Data under study
- Opening Delimiter -
A KEGG organism pathway
Organism: Proteus mirabilis HI4320 (Prokaryotes > Bacteria > Enterobacteria > Proteus) (part 3 of 3)

Further reactions
  1,2-Diacyl-sn-glycerol <=> Phosphatidate. ATP + 1,2-Diacyl-sn-glycerol <=> ADP + Phosphatidate (R02240, EC 2.7.1.107). Catalysed by diacylglycerol kinase (ATP): dgkA (PMI2750).
  Phosphatidylcholine <=> (9Z,12Z,15Z)-Octadecatrienoic acid. Phosphatidylcholine + H2O <=> 1-Acyl-sn-glycero-3-phosphocholine + (9Z,12Z,15Z)-Octadecatrienoic acid (R07859, EC 3.1.1.4). Catalysed by phospholipase A1/A2: pldA (PMI3344).
  Phosphatidylcholine <=> (9Z,12Z,15Z)-Octadecatrienoic acid. Phosphatidylcholine + H2O <=> 2-Acyl-sn-glycero-3-phosphocholine + (9Z,12Z,15Z)-Octadecatrienoic acid (R07860, EC 3.1.1.32). Catalysed by phospholipase A1/A2: pldA.
  ADP <=> ATP. ATP + NDP <=> ADP + Nucleoside triphosphate (R00331, EC 2.7.4.6). Catalysed by nucleoside-diphosphate kinase: ndk (PMI1849).
  L-Glutamate 5-semialdehyde <=> L-Glutamyl 5-phosphate. L-Glutamate 5-semialdehyde + Orthophosphate + NADP+ <=> L-Glutamyl 5-phosphate + NADPH + H+ (R03313, EC 1.2.1.41). Catalysed by glutamate-5-semialdehyde dehydrogenase: proA (PMI0370).
  N-Acetyl-L-glutamate 5-semialdehyde <=> N-Acetyl-L-glutamate 5-phosphate. N-Acetyl-L-glutamate 5-semialdehyde + Orthophosphate + NADP+ <=> N-Acetyl-L-glutamate 5-phosphate + NADPH + H+ (R03443, EC 1.2.1.38). Catalysed by N-acetyl-gamma-glutamyl-phosphate reductase: argC (PMI3237).
  L-Ornithine <=> Putrescine. L-Ornithine <=> Putrescine + CO2 (R00670, EC 4.1.1.17). Catalysed by ornithine decarboxylase: speF (PMI0307).
  sn-Glycerol 3-phosphate <=> Glycerone phosphate. sn-Glycerol 3-phosphate + NAD+ <=> Glycerone phosphate + NADH + H+ (R00842, EC 1.1.1.94). Catalysed by glycerol-3-phosphate dehydrogenase (NAD(P)+): gpsA (PMI3184).
  sn-Glycerol 3-phosphate <=> Glycerone phosphate. sn-Glycerol 3-phosphate + NADP+ <=> Glycerone phosphate + NADPH + H+ (R00844, EC 1.1.1.94). Catalysed by glycerol-3-phosphate dehydrogenase (NAD(P)+): gpsA.
  sn-Glycerol 3-phosphate <=> Glycerone phosphate. sn-Glycerol 3-phosphate + FAD <=> Glycerone phosphate + FADH2 (R00848, EC 1.1.5.3). Catalysed by glycerol-3-phosphate dehydrogenase: glpD (PMI2930), glpA (PMI3592); glycerol-3-phosphate dehydrogenase subunit B: glpB (PMI3593); glycerol-3-phosphate dehydrogenase subunit C: glpC (PMI3594).
  sn-Glycerol 3-phosphate <=> 1-Acyl-sn-glycerol 3-phosphate. sn-Glycerol 3-phosphate + Acyl-CoA <=> 1-Acyl-sn-glycerol 3-phosphate + CoA (R00851, EC 2.3.1.15). Catalysed by glycerol-3-phosphate O-acyltransferase: plsB (PMI2751).
  sn-Glycerol 3-phosphate <=> 1-Acyl-sn-glycerol 3-phosphate. Acyl phosphate + sn-Glycerol 3-phosphate <=> 1-Acyl-sn-glycerol 3-phosphate + Orthophosphate (R12241, EC 2.3.1.275). Catalysed by acyl phosphate:glycerol-3-phosphate acyltransferase: PMI2364.
  D-Ribulose 5-phosphate <=> D-Xylulose 5-phosphate (R01529, EC 5.1.3.1). Catalysed by ribulose-phosphate 3-epimerase: rpe (PMI3030).
  2-Polyprenyl-6-methoxyphenol <=> 2-Polyprenyl-6-methoxy-1,4-benzoquinone. 2-Polyprenyl-6-methoxyphenol + Oxygen <=> 2-Polyprenyl-6-methoxy-1,4-benzoquinone + H2O (R08773, EC 1.14.13.-). Catalysed by 2-octaprenyl-6-methoxyphenol hydroxylase: ubiH.
  2-Polyprenyl-6-methoxy-1,4-benzoquinone <=> 2-Polyprenyl-3-methyl-6-methoxy-1,4-benzoquinone. 2-Polyprenyl-6-methoxy-1,4-benzoquinone + S-Adenosyl-L-methionine <=> 2-Polyprenyl-3-methyl-6-methoxy-1,4-benzoquinone + S-Adenosyl-L-homocysteine (R08774). Catalysed by demethylmenaquinone methyltransferase / 2-methoxy-6-polyprenyl-1,4-benzoquinol methylase: ubiE.
  2-Polyprenyl-3-methyl-6-methoxy-1,4-benzoquinone <=> 2-Polyprenyl-3-methyl-5-hydroxy-6-methoxy-1,4-benzoquinone. 2-Polyprenyl-3-methyl-6-methoxy-1,4-benzoquinone + Reduced acceptor + Oxygen <=> 2-Polyprenyl-3-methyl-5-hydroxy-6-methoxy-1,4-benzoquinone + Acceptor + H2O (R08775, EC 1.14.13.-). Catalysed by 3-demethoxyubiquinol 3-hydroxylase: ubiF.
  D-Fructose 6-phosphate <=> D-Fructose 1,6-bisphosphate. ATP + D-Fructose 6-phosphate <=> ADP + D-Fructose 1,6-bisphosphate (R00756, EC 2.7.1.11). Catalysed by 6-phosphofructokinase 1: pfkA (PMI3203).
  D-Fructose 1,6-bisphosphate <=> Glycerone phosphate + D-Glyceraldehyde 3-phosphate (R01068, EC 4.1.2.13). Catalysed by fructose-bisphosphate aldolase, class II: fbaA (PMI0243); fructose-bisphosphate aldolase, class I: fbaB (PMI1592).
  D-Glyceraldehyde 3-phosphate <=> Glycerone phosphate (R01015, EC 5.3.1.1). Catalysed by triosephosphate isomerase (TIM): tpiA (PMI3205).
  D-Glyceraldehyde 3-phosphate <=> 3-Phospho-D-glyceroyl phosphate. D-Glyceraldehyde 3-phosphate + Orthophosphate + NAD+ <=> 3-Phospho-D-glyceroyl phosphate + NADH + H+ (R01061, EC 1.2.1.12). Catalysed by glyceraldehyde 3-phosphate dehydrogenase (phosphorylating): gapA (PMI1504).
  D-Glyceraldehyde 3-phosphate + D-Fructose 6-phosphate <=> D-Erythrose 4-phosphate + D-Xylulose 5-phosphate. D-Fructose 6-phosphate + D-Glyceraldehyde 3-phosphate <=> D-Erythrose 4-phosphate + D-Xylulose 5-phosphate (R01067, EC 2.2.1.1). Catalysed by transketolase: tktA (PMI0240).
  D-Glyceraldehyde 3-phosphate + Sedoheptulose 7-phosphate <=> D-Xylulose 5-phosphate + D-Ribose 5-phosphate. Sedoheptulose 7-phosphate + D-Glyceraldehyde 3-phosphate <=> D-Ribose 5-phosphate + D-Xylulose 5-phosphate (R01641, EC 2.2.1.1). Catalysed by transketolase: tktA.
  D-Ribose 5-phosphate <=> 5-Phospho-alpha-D-ribose 1-diphosphate. ATP + D-Ribose 5-phosphate <=> AMP + 5-Phospho-alpha-D-ribose 1-diphosphate (R01049, EC 2.7.6.1). Catalysed by ribose-phosphate pyrophosphokinase: prsA (PMI1083).
  D-Ribose 5-phosphate <=> D-Ribulose 5-phosphate (R01056, EC 5.3.1.6). Catalysed by ribose 5-phosphate isomerase A: rpiA (PMI2032); ribose 5-phosphate isomerase B: rpiB (PMI2529).
  D-Glyceraldehyde 3-phosphate + Sedoheptulose 7-phosphate <=> D-Erythrose 4-phosphate + D-Fructose 6-phosphate. Sedoheptulose 7-phosphate + D-Glyceraldehyde 3-phosphate <=> D-Erythrose 4-phosphate + D-Fructose 6-phosphate (R08575, EC 2.2.1.2). Catalysed by transaldolase: talB (PMI0006).
  D-Fructose 6-phosphate <=> D-Fructose 1,6-bisphosphate. D-Fructose 1,6-bisphosphate + H2O <=> D-Fructose 6-phosphate + Orthophosphate (R00762, EC 3.1.3.11). Catalysed by fructose-1,6-bisphosphatase II: glpX (PMI1524); fructose-1,6-bisphosphatase I: fbp (PMI3397).
  2-Oxoadipate <=> Glutaryl-CoA. 2-Oxoadipate + CoA + NAD+ <=> Glutaryl-CoA + CO2 + NADH + H+ (R01933, EC 1.2.1.-). Catalysed by dihydrolipoyl dehydrogenase: lpdA; 2-oxoglutarate dehydrogenase E2 component (dihydrolipoamide succinyltransferase): sucB.
  Indole <=> L-Tryptophan. L-Serine + Indole <=> L-Tryptophan + H2O (R00674, EC 4.2.1.20). Catalysed by tryptophan synthase alpha chain: trpA; tryptophan synthase beta chain: trpB.
  meso-2,6-Diaminoheptanedioate <=> L-2-Amino-6-oxoheptanedioate. meso-2,6-Diaminoheptanedioate + NADP+ + H2O <=> L-2-Amino-6-oxoheptanedioate + Ammonia + NADPH + H+ (R02755, EC 1.4.1.16). Catalysed by diaminopimelate dehydrogenase: PMI0150.
  L-Arginine <=> Agmatine. L-Arginine <=> Agmatine + CO2 (R00566, EC 4.1.1.19). Catalysed by arginine decarboxylase: speA (PMI2094).
  Agmatine <=> Putrescine. Agmatine + H2O <=> Putrescine + Urea (R01157, EC 3.5.3.11). Catalysed by agmatinase: speB (PMI2093).
  Propanoyl-CoA <=> (S)-Methylmalonyl-CoA. ATP + Propanoyl-CoA + HCO3- <=> ADP + Orthophosphate + (S)-Methylmalonyl-CoA (R01859, EC 6.4.1.3). Catalysed by acetyl-CoA/propionyl-CoA/long-chain acyl-CoA carboxylase, biotin carboxylase, biotin carboxyl carrier protein: PMI3559.
  Prephenate <=> 3-(4-Hydroxyphenyl)pyruvate. Prephenate + NAD+ <=> 3-(4-Hydroxyphenyl)pyruvate + CO2 + NADH + H+ (R01728, EC 1.3.1.12). Catalysed by chorismate mutase / prephenate dehydrogenase: tyrA.
  Isocitrate <=> Oxalosuccinate. Isocitrate + NADP+ <=> Oxalosuccinate + NADPH + H+ (R01899, EC 1.1.1.42). Catalysed by isocitrate dehydrogenase: icd (PMI0891).
  Oxalosuccinate <=> 2-Oxoglutarate. Oxalosuccinate <=> 2-Oxoglutarate + CO2 (R00268, EC 1.1.1.42). Catalysed by isocitrate dehydrogenase: icd.
  (S)-Malate <=> Oxaloacetate. (S)-Malate + Quinone <=> Oxaloacetate + Hydroquinone (R00361, EC 1.1.5.4). Catalysed by malate dehydrogenase (quinone): mqo (PMI1931).
  (S)-Malate <=> Fumarate. (S)-Malate <=> Fumarate + H2O (R01082, EC 4.2.1.2). Catalysed by fumarate hydratase, class II: fumC (PMI1296).
  D-Glucose 1-phosphate <=> alpha-D-Glucose 6-phosphate (R00959, EC 5.4.2.2). Catalysed by phosphoglucomutase: pgm (PMI0548).
  alpha-D-Glucose 6-phosphate <=> beta-D-Glucose 6-phosphate (R02739, EC 5.1.3.15, 5.3.1.9). Catalysed by glucose-6-phosphate 1-epimerase: PMI1505; glucose-6-phosphate isomerase: pgi (PMI2754).
  beta-D-Glucose 6-phosphate <=> D-Glucono-1,5-lactone 6-phosphate. beta-D-Glucose 6-phosphate + NADP+ <=> D-Glucono-1,5-lactone 6-phosphate + NADPH + H+ (R02736, EC 1.1.1.363, 1.1.1.49). Catalysed by glucose-6-phosphate 1-dehydrogenase: zwf (PMI1157).
  D-Glucono-1,5-lactone 6-phosphate <=> 6-Phospho-D-gluconate. D-Glucono-1,5-lactone 6-phosphate + H2O <=> 6-Phospho-D-gluconate (R02035, EC 3.1.1.31). Catalysed by 6-phosphogluconolactonase: pgl (PMI0601).
  6-Phospho-D-gluconate <=> D-Ribulose 5-phosphate. 6-Phospho-D-gluconate + NADP+ <=> D-Ribulose 5-phosphate + CO2 + NADPH + H+ (R01528, EC 1.1.1.44). Catalysed by 6-phosphogluconate dehydrogenase: gnd (PMI0655).
  6-Phospho-D-gluconate <=> D-Ribulose 5-phosphate. 6-Phospho-D-gluconate + NAD+ <=> D-Ribulose 5-phosphate + CO2 + NADH + H+ (R10221, EC 1.1.1.343). Catalysed by 6-phosphogluconate dehydrogenase: gnd.
  beta-D-Glucose 6-phosphate <=> D-Glucono-1,5-lactone 6-phosphate. beta-D-Glucose 6-phosphate + NAD+ <=> D-Glucono-1,5-lactone 6-phosphate + NADH + H+ (R10907, EC 1.1.1.363). Catalysed by glucose-6-phosphate 1-dehydrogenase: zwf.
  alpha-D-Glucose 6-phosphate <=> beta-D-Fructose 6-phosphate (R02740, EC 5.3.1.9). Catalysed by glucose-6-phosphate isomerase: pgi.
  alpha-D-Glucose 6-phosphate <=> D-Fructose 6-phosphate (R13199, EC 5.3.1.9). Catalysed by glucose-6-phosphate isomerase: pgi.
  D-Glucose 1-phosphate <=> D-Glucose 6-phosphate (R08639, EC 5.4.2.2). Catalysed by phosphoglucomutase: pgm.
  D-Gluconic acid <=> 6-Phospho-D-gluconate. ATP + D-Gluconic acid <=> ADP + 6-Phospho-D-gluconate (R01737, EC 2.7.1.12). Catalysed by gluconokinase: gntK (PMI2673).
  D-Glucose <=> D-Glucono-1,5-lactone. D-Glucose + Ubiquinone <=> D-Glucono-1,5-lactone + Ubiquinol (R06620, EC 1.1.5.2). Catalysed by quinoprotein glucose dehydrogenase: gcd (PMI1773).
- Closing Delimiter -
Return only the lines between the one holding "Prephenate <=> 3-(4-Hydroxyphenyl)pyruvate." and the one holding "(S)-Malate <=> Fumarate.", inclusive, exactly as they appear above.

  Prephenate <=> 3-(4-Hydroxyphenyl)pyruvate. Prephenate + NAD+ <=> 3-(4-Hydroxyphenyl)pyruvate + CO2 + NADH + H+ (R01728, EC 1.3.1.12). Catalysed by chorismate mutase / prephenate dehydrogenase: tyrA.
  Isocitrate <=> Oxalosuccinate. Isocitrate + NADP+ <=> Oxalosuccinate + NADPH + H+ (R01899, EC 1.1.1.42). Catalysed by isocitrate dehydrogenase: icd (PMI0891).
  Oxalosuccinate <=> 2-Oxoglutarate. Oxalosuccinate <=> 2-Oxoglutarate + CO2 (R00268, EC 1.1.1.42). Catalysed by isocitrate dehydrogenase: icd.
  (S)-Malate <=> Oxaloacetate. (S)-Malate + Quinone <=> Oxaloacetate + Hydroquinone (R00361, EC 1.1.5.4). Catalysed by malate dehydrogenase (quinone): mqo (PMI1931).
  (S)-Malate <=> Fumarate. (S)-Malate <=> Fumarate + H2O (R01082, EC 4.2.1.2). Catalysed by fumarate hydratase, class II: fumC (PMI1296).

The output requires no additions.